IGN finally reviewed The Wolverine. Seems like they liked it a lot.
With his return to the title role of The Wolverine for the sixth time (with a seventh film now shooting), Hugh Jackman has proven that there's plenty of life left in the most famous X-Man. Unburdened by the type of reservations or fears that some other filmmakers and actors seem to have about the comic-book characters they're adapting, Jackman once again goes full in, embracing the Logan that fans first fell in love with in the pages of the X-Men. The result is, finally, the Wolverine movie we've always wanted.
Director James Mangold (3:10 to Yuma, Walk the Line) and his screenwriters smartly avoid the clutter of mutants and other pitfalls of the character's first solo film, creating a tale that is equal parts inspired by a classic storyline from the comics, a continuation of the X-Men film series, and a separate adventure all its own. Much like the character himself, The Wolverine is lean, mean, and fun.
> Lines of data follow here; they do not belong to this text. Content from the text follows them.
AGORA2 Enterobacter aerogenes EA1509E: Squalene and cholesterol synthesis
Organism: Enterobacter aerogenes EA1509E
4 reactions and 7 genes.

1. Diphosphomevalonate Decarboxylase, Cytosol (DPMVDc)
   (R)-5-Diphosphomevalonate + ATP => ADP + CO2 + Isopentenyl diphosphate + phosphate  (cytosol)
   Genes: WP_015368812.1

2. Isopentenyl-Diphosphate D-Isomerase (IPDDI), EC 5.3.3.2
   Isopentenyl diphosphate <=> Dimethylallyl diphosphate  (cytosol)
   Genes: EAEROS_RS23450 or WP_015369799.1

3. (2E,6E)-farnesyl-diphosphate diphosphate-lyase(alpha-farnesene-forming) (FDPDPL)
   Farnesyl diphosphate <=> alpha-Farnesene + Diphosphate  (cytosol)
   Genes: EAEROS_RS01465 or WP_015365541.1

4. Mevalonate Kinase (ATP) Cytosol (MEVK1c)
   ATP + (R)-mevalonate => (R)-5-phosphonatomevalonate(3-) + ADP + H+  (cytosol)
   Genes: WP_015368015.1 or EAEROS_RS10630

Genes: WP_015368812.1, EAEROS_RS01465, WP_015365541.1, EAEROS_RS23450, WP_015369799.1, WP_015368015.1, EAEROS_RS10630
# beta-Alanine Metabolism (SMP0428195)

Organism: Bacteroides sp. 4_1_36
Category: Metabolite Pathway / Metabolic
Propagated by homology from SMP0000915

## Summary
Beta-Alanine metabolism starts as a product of aspartate metabolism. Aspartate is decarboxylated by aspartate 1-decarboxylase, releasing carbon dioxide and beta-alanine. Beta-Alanine is then metabolized through a pantothenate synthease resulting in pantothenic acid. Pantothenic acid then undergoes phosphorylation through an ATP-driven pantothenate kinase, resulting in D-4-phosphopantothenate. Pantothenate, vitamin B5, is a precursor for synthesis of 4'-phosphopantetheine moiety of coenzyme A and acyl carrier protein. Plants and microorganisms can synthesize pantothenate de novo, but animals must obtain it from diet. Enzymes of beta-alanine metabolism are targets for anti-microbial drugs.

Interestingly enough, the film serves as a quasi-sequel to the last of the "original" X-Men films, The Last Stand, which came out all the way back in 2006. When we first meet him here, Logan is living like a hermit in the Canadian wild, with the closest thing he has to a friend apparently being the grizzly with whom he uneasily shares the area. Wolverine is mourning the loss of Jean Grey, the X-Men teammate who he loved -- and was forced to kill in that earlier film -- and he has cut himself off from the world rather than have to face more loss.
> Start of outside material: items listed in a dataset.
Pathway: Benzoate degradation - Xanthomonas citri subsp. citri UI6
KEGG pathway xcj00362
Organism: Xanthomonas citri subsp. citri UI6 (Prokaryotes > Bacteria > other Gammaproteobacteria > Xanthomonas)
Class: Metabolism > Xenobiotics biodegradation and metabolism

## Reactions
* 2-Oxo-2,3-dihydrofuran-5-acetate => 3-Oxoadipate. 2-Oxo-2,3-dihydrofuran-5-acetate + H2O <=> 3-Oxoadipate (R02991, EC 3.1.1.24). Catalysed by 3-oxoadipate enol-lactonase: J158_00489.
* 2-Hydroxy-2,4-pentadienoate => 4-Hydroxy-2-oxopentanoate. 2-Hydroxy-2,4-pentadienoate + H2O <=> 4-Hydroxy-2-oxopentanoate (R02601, EC 4.2.1.80). Catalysed by 2-keto-4-pentenoate hydratase: J158_00276.
* 3-Oxoadipyl-CoA => Succinyl-CoA + Acetyl-CoA. Succinyl-CoA + Acetyl-CoA <=> CoA + 3-Oxoadipyl-CoA (R00829, EC 2.3.1.16, 2.3.1.174). Catalysed by acetyl-CoA acyltransferase: J158_02160; 3-oxoadipyl-CoA thiolase: J158_00485.
* 3,4-Dihydroxybenzoate => 3-Carboxy-cis,cis-muconate. 3,4-Dihydroxybenzoate + Oxygen <=> 3-Carboxy-cis,cis-muconate (R01631, EC 1.13.11.3). Catalysed by protocatechuate 3,4-dioxygenase, alpha subunit: J158_00487; protocatechuate 3,4-dioxygenase, beta subunit: J158_00486.
* 3-Carboxy-cis,cis-muconate => 2-Carboxy-2,5-dihydro-5-oxofuran-2-acetate. 2-Carboxy-2,5-dihydro-5-oxofuran-2-acetate <=> 3-Carboxy-cis,cis-muconate (R03307, EC 5.5.1.2). Catalysed by 3-carboxy-cis,cis-muconate cycloisomerase: J158_00488.
* 2-Carboxy-2,5-dihydro-5-oxofuran-2-acetate <=> 2-Oxo-2,3-dihydrofuran-5-acetate. 2-Carboxy-2,5-dihydro-5-oxofuran-2-acetate <=> 2-Oxo-2,3-dihydrofuran-5-acetate + CO2 (R03470, EC 4.1.1.44). Catalysed by 4-carboxymuconolactone decarboxylase: J158_00490.
* Parapyruvate => Pyruvate. Parapyruvate <=> 2 Pyruvate (R00008, EC 4.1.3.17). Catalysed by 4-hydroxy-4-methyl-2-oxoglutarate aldolase: J158_04286.
* 4-Hydroxybenzoate <=> 3,4-Dihydroxybenzoate. 4-Hydroxybenzoate + Oxygen + NADPH + H+ <=> 3,4-Dihydroxybenzoate + NADP+ + H2O (R01298, EC 1.14.13.2). Catalysed by p-hydroxybenzoate 3-monooxygenase: J158_00474.
* 3-Hydroxypimeloyl-CoA => 3-Oxopimeloyl-CoA. 3-Hydroxypimeloyl-CoA + NAD+ <=> 3-Oxopimeloyl-CoA + NADH + H+ (R05305, EC 1.1.1.35). Catalysed by 3-hydroxyacyl-CoA dehydrogenase / enoyl-CoA hydratase / 3-hydroxybutyryl-CoA epimerase: J158_01458; 3-hydroxyacyl-CoA dehydrogenase: J158_02161.
* 3-Oxopimeloyl-CoA => Glutaryl-CoA. 3-Oxopimeloyl-CoA + CoA <=> Glutaryl-CoA + Acetyl-CoA (R05586, EC 2.3.1.16). Catalysed by acetyl-CoA acyltransferase: J158_02160.
* Glutaryl-CoA => Crotonoyl-CoA. Glutaryl-CoA + Electron-transferring flavoprotein <=> Crotonoyl-CoA + Reduced electron-transferring flavoprotein + CO2 (R02488, EC 1.3.8.6). Catalysed by glutaryl-CoA dehydrogenase: J158_01615.
* Crotonoyl-CoA => (S)-3-Hydroxybutanoyl-CoA. (S)-3-Hydroxybutanoyl-CoA <=> Crotonoyl-CoA + H2O (R03026, EC 4.2.1.17). Catalysed by 3-hydroxyacyl-CoA dehydrogenase / enoyl-CoA hydratase / 3-hydroxybutyryl-CoA epimerase: J158_01458.
* Acetoacetyl-CoA => Acetyl-CoA. 2 Acetyl-CoA <=> CoA + Acetoacetyl-CoA (R00238, EC 2.3.1.16, 2.3.1.9). Catalysed by acetyl-CoA C-acetyltransferase: J158_00328, J158_01489; acetyl-CoA acyltransferase: J158_02160.
* (1E)-4-Oxobut-1-ene-1,2,4-tricarboxylate => 4-Carboxy-4-hydroxy-2-oxoadipate. 4-Carboxy-4-hydroxy-2-oxoadipate <=> (1E)-4-Oxobut-1-ene-1,2,4-tricarboxylate + H2O (R04478, EC 4.2.1.83). Catalysed by 4-oxalmesaconate hydratase: J158_04288.
* 4-Carboxy-4-hydroxy-2-oxoadipate <=> Oxaloacetate + Pyruvate (R00350, EC 4.1.3.17). Catalysed by 4-hydroxy-4-methyl-2-oxoglutarate aldolase: J158_04286.
* (1E)-4-Oxobut-1-ene-1,2,4-tricarboxylate <=> (1E,3E)-4-Hydroxybuta-1,3-diene-1,2,4-tricarboxylate (R07839, EC 5.3.2.8). Catalysed by 4-oxalomesaconate tautomerase: J158_04287.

Famke Janssen as Phoenix-like as ever, appears to Logan throughout the story -- as a dream, a ghost, or something else entirely perhaps -- as he struggles with the guilt of what he did.
But the film is a journey of healing for the character, as well as a meditation on the nature of life, death, and the notion of immortality. Soon, the ageless Logan encounters Yukio, the emissary of a dying old man whose life he saved decades earlier during World War II (we flashback to this moment, an intense recreation of the Nagasaki atomic attack). The old man, Yashida (Hal Yamanouchi), brings Logan back to Japan, where he offers to take the mutant's immortality away from him a compelling situation to put Wolverine in, cursed as the character is to forever see those around him grow old and die.
In this age when superhero movies are increasingly concerned with universe-building, it's refreshing to get a film like The Wolverine that mostly stands alone. It's nice not having to worry about the bigger X-Men story or some kind of origin tale during the film (which isn't to say there's nothing here that points to the future of the Wolverine and X-Men franchises). For the most part, this is just a single adventure in Wolverine's long, long life. And really, it makes you feel that the Wolverine movie series could go on forever.
While the picture pulls liberally from the classic Chris Claremont/Frank Miller Japan storyline from the comics, it really plays more like a Bond movie than anything else, putting Logan in an exotic locale with entirely new characters to deal with, friend, foe, and love interest. (Of particular note are Rila Fukushima's Yukio, who in a sort of flip on Logan's powers is endowed with the unenviable ability to foretell death, Tao Okamoto's Mariko, upgraded from her damsel-in-distress comics counterpart, and Svetlana Khodchenkova's Viper, who spews venom like a fiend, quite literally.)
There's also a small but great beat in this script that I think is instructive for those who are looking to work in this genre. It involves the undying Wolverine starting to become a thing of legend -- via bedtime story! This is not only a cool concept but it also ties in perfectly to the film's bigger themes and the very notion of what makes Wolverine what he is. Note to all studios: This is the type of flourish that makes a good superhero movie -- not Gambit cameos that go nowhere.
As far as the action goes, a high-speed fight aboard a bullet train is a showstopper, but there are lots of ninjas and sword fights to also keep Wolvie in motion. And fanboys will find the deeper mythology of the character is intact as well. Still, The Wolverine does run into some problems as it nears its climax. The Viper is sexy and kick-ass, but kind of one-note. And a perhaps too cartoonish villain emerges during the finale, as does some CGI action that is more over the top than the rest of the film that precedes it.
But this story paints a deep and compelling portrait of Logan, a haunted character that Jackman still finds new ways to play all these years later. It turns out The Wolverine is the superhero movie surprise of the summer. He's still the best there is at what he does.
The Wolverine is a standalone adventure for the classic character that reminds us that there's more to this genre than universe-building and crossovers.